Varholak also wrote in his recommendation that the plaintiffs did not have standing to challenge the Royce Total Return Fund, an actively managed fund, because none of the plaintiffs had actually invested in it and therefore were not harmed by it.

The plaintiffs objected to the recommendation in February. They argued that they were damaged by the TDF suite which they did invest in and that the TDF series was evidence of a flawed process. That flawed process also led to the selection of the Royce Fund, and therefore they could challenge it on that basis, they argued. They reiterated that the fees were too high for these funds and that the plan fiduciaries have a duty to continuously monitor the plan.

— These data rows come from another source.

Cardiolipin Biosynthesis CL(8:0/19:0/i-22:0/24:0) (SMP0709867)

Organism: Rattus norvegicus
Category: Metabolite Pathway / Metabolic
Propagated by homology from SMP0245319

Description
Cardiolipin (CL) is an important component of the inner mitochondrial membrane where it constitutes about 20% of the total lipid composition. It is essential for the optimal function of numerous enzymes that are involved in mitochondrial energy metabolism (Wikipedia). Cardiolipin biosynthesis occurs mainly in the mitochondria, but there also exists an alternative synthesis route for CDP-diacylglycerol that takes place in the endoplasmic reticulum. This second route may supplement this pathway. All membrane-localized enzymes are coloured dark green in the image. First, dihydroxyacetone phosphate (or glycerone phosphate) from glycolysis is used by the cytosolic enzyme glycerol-3-phosphate dehydrogenase [NAD(+)] to synthesize sn-glycerol 3-phosphate. Second, the mitochondrial outer membrane enzyme glycerol-3-phosphate acyltransferase esterifies an acyl-group to the sn-1 position of sn-glycerol 3-phosphate to form 1-acyl-sn-glycerol 3-phosphate (lysophosphatidic acid or LPA). Third, the enzyme 1-acyl-sn-glycerol-3-phosphate acyltransferase converts LPA into phosphatidic acid (PA or 1,2-diacyl-sn-glycerol 3-phosphate) by esterifying an acyl-group to the sn-2 position of the glycerol backbone. PA is then transferred to the inner mitochondrial membrane to continue cardiolipin synthesis. Fourth, magnesium-dependent phosphatidate cytidylyltransferase catalyzes the conversion of PA into CDP-diacylglycerol. Fifth, CDP-diacylglycerol--glycerol-3-phosphate 3-phosphatidyltransferase synthesizes phosphatidylglycerophosphate (PGP). Sixth, phosphatidylglycerophosphatase and protein-tyrosine phosphatase dephosphorylates PGP to form phosphatidylglycerol (PG). Last, cardiolipin synthase catalyzes the synthesis of cardiolipin by transferring a phosphatidyl group from a second CDP-diacylglycerol to PG. It requires a divalent metal cation cofactor.

References
PMID 15057822, PMID 22673903, PMID 15489334, PMID 15632090
  3-Oxohexadecanoyl-[acp] <=> (3R)-3-Hydroxypalmitoyl-[acyl-carrier protein]. (3R)-3-Hydroxypalmitoyl-[acyl-carrier protein] + NADP+ <=> 3-Oxohexadecanoyl-[acp] + NADPH + H+ (R04543, EC 1.1.1.100). Catalysed by 3-oxoacyl-[acyl-carrier protein] reductase: IC006_0773, IC006_1187, IC006_2706.
  3-Oxohexanoyl-CoA <=> Butanoyl-CoA + Acetyl-CoA. Acetyl-CoA + Butanoyl-CoA <=> CoA + 3-Oxohexanoyl-CoA (R01177, EC 2.3.1.9). Catalysed by acetyl-CoA C-acetyltransferase: IC006_1051, IC006_2758.
  Dolichyl phosphate <=> N-Acetyl-D-glucosaminyldiphosphodolichol. UDP-N-acetyl-alpha-D-glucosamine + Dolichyl phosphate <=> UMP + N-Acetyl-D-glucosaminyldiphosphodolichol (R05969, EC 2.7.8.15). Catalysed by UDP-N-acetylglucosamine--dolichyl-phosphate N-acetylglucosaminephosphotransferase: IC006_1982.
  (2S)-Ethylmalonyl-CoA <=> (2R)-Ethylmalonyl-CoA (R09979, EC 5.1.99.1). Catalysed by methylmalonyl-CoA/ethylmalonyl-CoA epimerase: IC006_2601.
  2-Oxoglutarate <=> L-Glutamate. L-Glutamate + NADP+ + H2O <=> 2-Oxoglutarate + Ammonia + NADPH + H+ (R00248, EC 1.4.1.3). Catalysed by glutamate dehydrogenase (NAD(P)+): IC006_2709.
  D-Fructose 1,6-bisphosphate <=> D-Fructose 6-phosphate. D-Fructose 1,6-bisphosphate + H2O <=> D-Fructose 6-phosphate + Orthophosphate (R00762, EC 3.1.3.11). Catalysed by fructose 1,6-bisphosphate aldolase/phosphatase: IC006_1781.
  D-Erythrose 4-phosphate + Glycerone phosphate <=> Sedoheptulose 1,7-bisphosphate. Sedoheptulose 1,7-bisphosphate <=> Glycerone phosphate + D-Erythrose 4-phosphate (R01829, EC 4.1.2.13). Catalysed by fructose-bisphosphate aldolase, class I: IC006_2073.
  6-(Hydroxymethyl)-7,8-dihydropterin <=> 6-Hydroxymethyl-7,8-dihydropterin diphosphate. ATP + 6-(Hydroxymethyl)-7,8-dihydropterin <=> AMP + 6-Hydroxymethyl-7,8-dihydropterin diphosphate (R03503, EC 2.7.6.3). Catalysed by 2-amino-4-hydroxy-6-hydroxymethyldihydropteridine diphosphokinase: IC006_2585.
  5'-Methylthioadenosine <=> S-Methyl-5-thio-D-ribose 1-phosphate. 5'-Methylthioadenosine + Orthophosphate <=> Adenine + S-Methyl-5-thio-D-ribose 1-phosphate (R01402, EC 2.4.2.28). Catalysed by 5'-methylthioadenosine phosphorylase: IC006_1680, IC006_2618, IC006_2727.
  S-Methyl-5-thio-D-ribose 1-phosphate <=> S-Methyl-5-thio-D-ribulose 1-phosphate (R04420, EC 5.3.1.23). Catalysed by methylthioribose-1-phosphate isomerase: IC006_0329.
  L-2-Aminoadipate <=> 2-Oxoadipate. L-2-Aminoadipate + 2-Oxoglutarate <=> 2-Oxoadipate + L-Glutamate (R01939, EC 2.6.1.39). Catalysed by 2-aminoadipate transaminase: IC006_1941, IC006_2439.
  alpha-D-Glucose 6-phosphate <=> beta-D-Glucose 6-phosphate (R02739, EC 5.3.1.9). Catalysed by glucose/mannose-6-phosphate isomerase: IC006_2713.
  L-Glutamate <=> L-Glutamyl-tRNA(Glu). tRNA(Glu) + L-Glutamate + ATP <=> L-Glutamyl-tRNA(Glu) + Diphosphate + AMP (R05578, EC 6.1.1.17). Catalysed by glutamyl-tRNA synthetase: IC006_1952.
## De novo purine biosynthesis, PRPP + glutamine => IMP (module M00048, partly present)
1. 5-Phospho-alpha-D-ribose 1-diphosphate + L-Glutamine => 5-Phosphoribosylamine. 5-Phosphoribosylamine + Diphosphate + L-Glutamate <=> L-Glutamine + 5-Phospho-alpha-D-ribose 1-diphosphate + H2O (R01072, EC 2.4.2.14). Catalysed by amidophosphoribosyltransferase: G157_07655.
2. 5-Phosphoribosylamine => 5'-Phosphoribosylglycinamide. ATP + 5-Phosphoribosylamine + Glycine <=> ADP + Orthophosphate + 5'-Phosphoribosylglycinamide (R04144, EC 6.3.4.13). Catalysed by phosphoribosylamine---glycine ligase: G157_02595.
3. 5'-Phosphoribosylglycinamide => 5'-Phosphoribosyl-N-formylglycinamide. 10-Formyltetrahydrofolate + 5'-Phosphoribosylglycinamide <=> Tetrahydrofolate + 5'-Phosphoribosyl-N-formylglycinamide (R04325, EC 2.1.2.2). Catalysed by phosphoribosylglycinamide formyltransferase 1: G157_07910.
4. 5'-Phosphoribosyl-N-formylglycinamide => 2-(Formamido)-N1-(5'-phosphoribosyl)acetamidine. ATP + 5'-Phosphoribosyl-N-formylglycinamide + L-Glutamine + H2O <=> ADP + Orthophosphate + 2-(Formamido)-N1-(5'-phosphoribosyl)acetamidine + L-Glutamate (R04463, EC 6.3.5.3). Catalysed by phosphoribosylformylglycinamidine synthase subunit PurS: G157_06085; phosphoribosylformylglycinamidine synthase subunit PurQ / glutaminase: G157_06080; phosphoribosylformylglycinamidine synthase subunit PurL: G157_04540.
5. 2-(Formamido)-N1-(5'-phosphoribosyl)acetamidine => Aminoimidazole ribotide. ATP + 2-(Formamido)-N1-(5'-phosphoribosyl)acetamidine <=> ADP + Orthophosphate + Aminoimidazole ribotide (R04208, EC 6.3.3.1). Catalysed by phosphoribosylformylglycinamidine cyclo-ligase: G157_01255.
6. Aminoimidazole ribotide => 5-Carboxyamino-1-(5-phospho-D-ribosyl)imidazole. Reaction R07404. No gene of this genome is placed on this step.
7. 5-Carboxyamino-1-(5-phospho-D-ribosyl)imidazole <=> 1-(5-Phospho-D-ribosyl)-5-amino-4-imidazolecarboxylate (R07405, EC 5.4.99.18). Catalysed by 5-(carboxyamino)imidazole ribonucleotide mutase: G157_05330.
8. 1-(5-Phospho-D-ribosyl)-5-amino-4-imidazolecarboxylate <=> 1-(5'-Phosphoribosyl)-5-amino-4-(N-succinocarboxamide)-imidazole. ATP + 1-(5-Phospho-D-ribosyl)-5-amino-4-imidazolecarboxylate + L-Aspartate <=> ADP + Orthophosphate + 1-(5'-Phosphoribosyl)-5-amino-4-(N-succinocarboxamide)-imidazole (R04591, EC 6.3.2.6). Catalysed by phosphoribosylaminoimidazole-succinocarboxamide synthase: G157_06090.
9. 1-(5'-Phosphoribosyl)-5-amino-4-(N-succinocarboxamide)-imidazole <=> 1-(5'-Phosphoribosyl)-5-amino-4-imidazolecarboxamide. 1-(5'-Phosphoribosyl)-5-amino-4-(N-succinocarboxamide)-imidazole <=> Fumarate + 1-(5'-Phosphoribosyl)-5-amino-4-imidazolecarboxamide (R04559, EC 4.3.2.2). Catalysed by adenylosuccinate lyase: G157_00110.
10. 1-(5'-Phosphoribosyl)-5-amino-4-imidazolecarboxamide => 1-(5'-Phosphoribosyl)-5-formamido-4-imidazolecarboxamide. 10-Formyltetrahydrofolate + 1-(5'-Phosphoribosyl)-5-amino-4-imidazolecarboxamide <=> Tetrahydrofolate + 1-(5'-Phosphoribosyl)-5-formamido-4-imidazolecarboxamide (R04560, EC 2.1.2.3). Catalysed by phosphoribosylaminoimidazolecarboxamide formyltransferase / IMP cyclohydrolase: purH (G157_04530).
11. 1-(5'-Phosphoribosyl)-5-formamido-4-imidazolecarboxamide <=> IMP. IMP + H2O <=> 1-(5'-Phosphoribosyl)-5-formamido-4-imidazolecarboxamide (R01127, EC 3.5.4.10). Catalysed by phosphoribosylaminoimidazolecarboxamide formyltransferase / IMP cyclohydrolase: purH.
683. MAR05906
   citrulline [cytosol] + isoleucine [extracellular] + Na+ [extracellular] -> citrulline [extracellular] + isoleucine [cytosol] + Na+ [cytosol]
   Genes: SLC7A6
   Evidence: PMID 14770309, 14770310
   MetaNetX MNXR105902

684. MAR05092
   isoleucine [cytosol] -> isoleucine [extracellular]
   Genes: (SLC7A8 and SLC3A2) or SLC7A2 or SLC7A5 or SLC36A1 or SLC7A1 or SLC43A1 or SLC7A7 or SLC7A3 or SLC43A2
   Evidence: PMID 12930836, 16288981, 911815, 10049700, 10574970, 11389679, 11557028, 11564694, 12824232, 14574404
   MetaNetX MNXR100824 Closed in the default model.

685. MAR05316
   isoleucine [extracellular] + Na+ [extracellular] -> isoleucine [cytosol] + Na+ [cytosol]
   Genes: SLC6A15 or SLC6A19 or SLC6A14
   Evidence: PMID 12930836, 17322374
   MetaNetX MNXR100823 Closed in the default model.

686. MAR05472
   glycine [cytosol] + isoleucine [extracellular] <-> glycine [extracellular] + isoleucine [cytosol]
   Genes: SLC7A5
   Evidence: PMID 14770309, 14770310
   MetaNetX MNXR105515

687. MAR05320
   glycine [extracellular] + Na+ [extracellular] -> glycine [cytosol] + Na+ [cytosol]
   Genes: SLC38A1 or SLC38A2 or SLC38A4 or SLC6A19 or SLC6A14
   Evidence: PMID 12845534, 10823827, 11452978, 15632147
   MetaNetX MNXR100351 Closed in the default model.

688. MAR05460
   glycine [cytosol] + serine [extracellular] <-> glycine [extracellular] + serine [cytosol]
   Genes: SLC7A5 or SLC7A10 or SLC3A2
   Evidence: PMID 14770309, 14770310
   MetaNetX MNXR104342

689. MAR05462
   glycine [cytosol] + tryptophan [extracellular] <-> glycine [extracellular] + tryptophan [cytosol]
   Genes: SLC7A5
   Evidence: PMID 14770309, 14770310
   MetaNetX MNXR105507

690. MAR05463
   glycine [cytosol] + phenylalanine [extracellular] <-> glycine [extracellular] + phenylalanine [cytosol]
   Genes: SLC7A5
   Evidence: PMID 14770309, 14770310
   MetaNetX MNXR105508

691. MAR05464
   glycine [cytosol] + tyrosine [extracellular] <-> glycine [extracellular] + tyrosine [cytosol]
   Genes: SLC7A5
   Evidence: PMID 14770309, 14770310
   MetaNetX MNXR105509

692. MAR05466
   glycine [cytosol] + leucine [extracellular] <-> glycine [extracellular] + leucine [cytosol]
   Genes: SLC7A5
   Evidence: PMID 14770309, 14770310
   MetaNetX MNXR105510

693. MAR05467
   glycine [cytosol] + proline [extracellular] <-> glycine [extracellular] + proline [cytosol]
   Genes: SLC7A5
   Evidence: PMID 14770309, 14770310
   MetaNetX MNXR105511

694. MAR05469
   glycine [cytosol] + valine [extracellular] <-> glycine [extracellular] + valine [cytosol]
   Genes: SLC7A5
   Evidence: PMID 14770309, 14770310
   MetaNetX MNXR105513

695. MAR05470
   glycine [cytosol] + threonine [extracellular] <-> glycine [extracellular] + threonine [cytosol]
   Genes: SLC7A5 or SLC7A10 or SLC3A2
   Evidence: PMID 14770309, 14770310
   MetaNetX MNXR104841

696. MAR05471
   glycine [cytosol] + homoserine [extracellular] <-> glycine [extracellular] + homoserine [cytosol]
   Genes: SLC7A5
   Evidence: PMID 14770309, 14770310
   MetaNetX MNXR105514
Pathway: Naphthalene degradation - Heyndrickxia coagulans DSM 1 = ATCC 7050
KEGG pathway bcoa00626
Organism: Heyndrickxia coagulans DSM 1 = ATCC 7050 (Prokaryotes > Bacteria > Bacilli > Heyndrickxia)
Class: Metabolism > Xenobiotics biodegradation and metabolism

Reactions:
- 1-Hydroxymethylnaphthalene => 1-Naphthaldehyde. 1-Hydroxymethylnaphthalene + NAD+ <=> 1-Naphthaldehyde + NADH + H+ (R06917, EC 1.1.1.1). Catalysed by S-(hydroxymethyl)glutathione dehydrogenase / alcohol dehydrogenase: BF29_2872; acetaldehyde dehydrogenase / alcohol dehydrogenase: BF29_3073; alcohol dehydrogenase, propanol-preferring: BF29_1788.
- (2-Naphthyl)methanol => 2-Naphthaldehyde. (2-Naphthyl)methanol + NAD+ <=> 2-Naphthaldehyde + NADH + H+ (R06927, EC 1.1.1.1). Catalysed by S-(hydroxymethyl)glutathione dehydrogenase / alcohol dehydrogenase: BF29_2872; acetaldehyde dehydrogenase / alcohol dehydrogenase: BF29_3073; alcohol dehydrogenase, propanol-preferring: BF29_1788.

On Monday, U.S. District Judge Christine Arguello, presiding in the District of Colorado, accepted Varholak’s recommendation and dismissed the complaint. She accepted that the plaintiffs had no standing to challenge the Royce Fund because they could not prove that it was selected along with the Fidelity TDFs as part of the same decisionmaking process and because none of the plaintiffs had, in fact, invested in it. The plaintiffs must show a common practice that injured both them and other investors who did invest in the Royce Fund, the judge ruled.

Arguello also concurred with Varholak by saying the fee comparisons were not apples-to-apples and that fiduciaries can offer a range of prudent options. They are not required to scour the market for the lowest fees on the lowest-risk and highest-return funds, she wrote.

The Miller Shah firm did not return a request for comment.